◆ Exercise prompt
Within the material below, locate the line with "- L-Glutamine + H2O => L-Glutamate + Ammonium in the periplasm." and the line with "Subsystem: Glutamate Metabolism", then return those two lines and all lines between them, exactly as written.
+++ Raw data
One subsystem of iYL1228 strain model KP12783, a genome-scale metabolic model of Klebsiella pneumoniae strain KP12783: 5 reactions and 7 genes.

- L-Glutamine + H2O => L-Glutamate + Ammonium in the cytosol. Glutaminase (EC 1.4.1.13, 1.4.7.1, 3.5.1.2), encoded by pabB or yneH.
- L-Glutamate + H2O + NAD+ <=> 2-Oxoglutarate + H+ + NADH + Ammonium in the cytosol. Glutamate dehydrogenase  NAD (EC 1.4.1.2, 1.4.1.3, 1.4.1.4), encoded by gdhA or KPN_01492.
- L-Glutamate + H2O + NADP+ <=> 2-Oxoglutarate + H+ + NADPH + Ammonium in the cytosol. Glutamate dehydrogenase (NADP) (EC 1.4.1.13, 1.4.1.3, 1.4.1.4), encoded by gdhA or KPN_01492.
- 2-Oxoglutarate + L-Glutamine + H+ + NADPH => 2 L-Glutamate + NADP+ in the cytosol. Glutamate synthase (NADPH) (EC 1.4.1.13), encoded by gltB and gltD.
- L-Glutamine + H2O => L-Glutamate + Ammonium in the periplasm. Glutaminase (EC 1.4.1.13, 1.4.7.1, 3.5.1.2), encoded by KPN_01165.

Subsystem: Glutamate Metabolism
++++++
+++ Raw data
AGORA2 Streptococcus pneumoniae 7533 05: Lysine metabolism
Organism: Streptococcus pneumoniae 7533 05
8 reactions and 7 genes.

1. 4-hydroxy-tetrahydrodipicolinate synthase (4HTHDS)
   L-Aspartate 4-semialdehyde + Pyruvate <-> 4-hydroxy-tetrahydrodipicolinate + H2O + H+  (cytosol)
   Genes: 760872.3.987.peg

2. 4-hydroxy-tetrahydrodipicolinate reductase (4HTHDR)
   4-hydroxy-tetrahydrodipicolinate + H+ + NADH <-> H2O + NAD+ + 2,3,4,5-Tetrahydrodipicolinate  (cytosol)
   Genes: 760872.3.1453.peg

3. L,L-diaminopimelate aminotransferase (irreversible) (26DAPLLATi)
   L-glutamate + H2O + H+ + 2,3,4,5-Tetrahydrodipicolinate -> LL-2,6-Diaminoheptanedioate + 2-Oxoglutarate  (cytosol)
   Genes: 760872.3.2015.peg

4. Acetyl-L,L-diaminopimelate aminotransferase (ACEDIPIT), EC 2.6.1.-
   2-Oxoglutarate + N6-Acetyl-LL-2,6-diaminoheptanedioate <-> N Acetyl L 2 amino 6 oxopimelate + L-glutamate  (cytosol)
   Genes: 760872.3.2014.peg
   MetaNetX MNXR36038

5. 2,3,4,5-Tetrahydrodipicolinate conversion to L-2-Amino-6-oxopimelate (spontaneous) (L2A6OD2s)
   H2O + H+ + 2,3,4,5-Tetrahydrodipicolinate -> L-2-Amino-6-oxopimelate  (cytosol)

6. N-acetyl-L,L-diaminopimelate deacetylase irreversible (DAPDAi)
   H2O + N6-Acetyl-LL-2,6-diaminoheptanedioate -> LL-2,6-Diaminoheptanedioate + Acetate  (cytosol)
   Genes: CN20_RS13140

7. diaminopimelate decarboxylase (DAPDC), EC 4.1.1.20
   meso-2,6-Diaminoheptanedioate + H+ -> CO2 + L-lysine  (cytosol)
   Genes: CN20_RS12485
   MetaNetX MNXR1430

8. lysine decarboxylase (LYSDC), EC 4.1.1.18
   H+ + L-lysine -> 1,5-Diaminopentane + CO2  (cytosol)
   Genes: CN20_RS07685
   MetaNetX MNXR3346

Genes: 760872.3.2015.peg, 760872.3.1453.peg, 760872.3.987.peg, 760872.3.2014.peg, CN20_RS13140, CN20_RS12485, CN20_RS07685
++++++
◆ Finished exercise
- L-Glutamine + H2O => L-Glutamate + Ammonium in the periplasm. Glutaminase (EC 1.4.1.13, 1.4.7.1, 3.5.1.2), encoded by KPN_01165.

Subsystem: Glutamate Metabolism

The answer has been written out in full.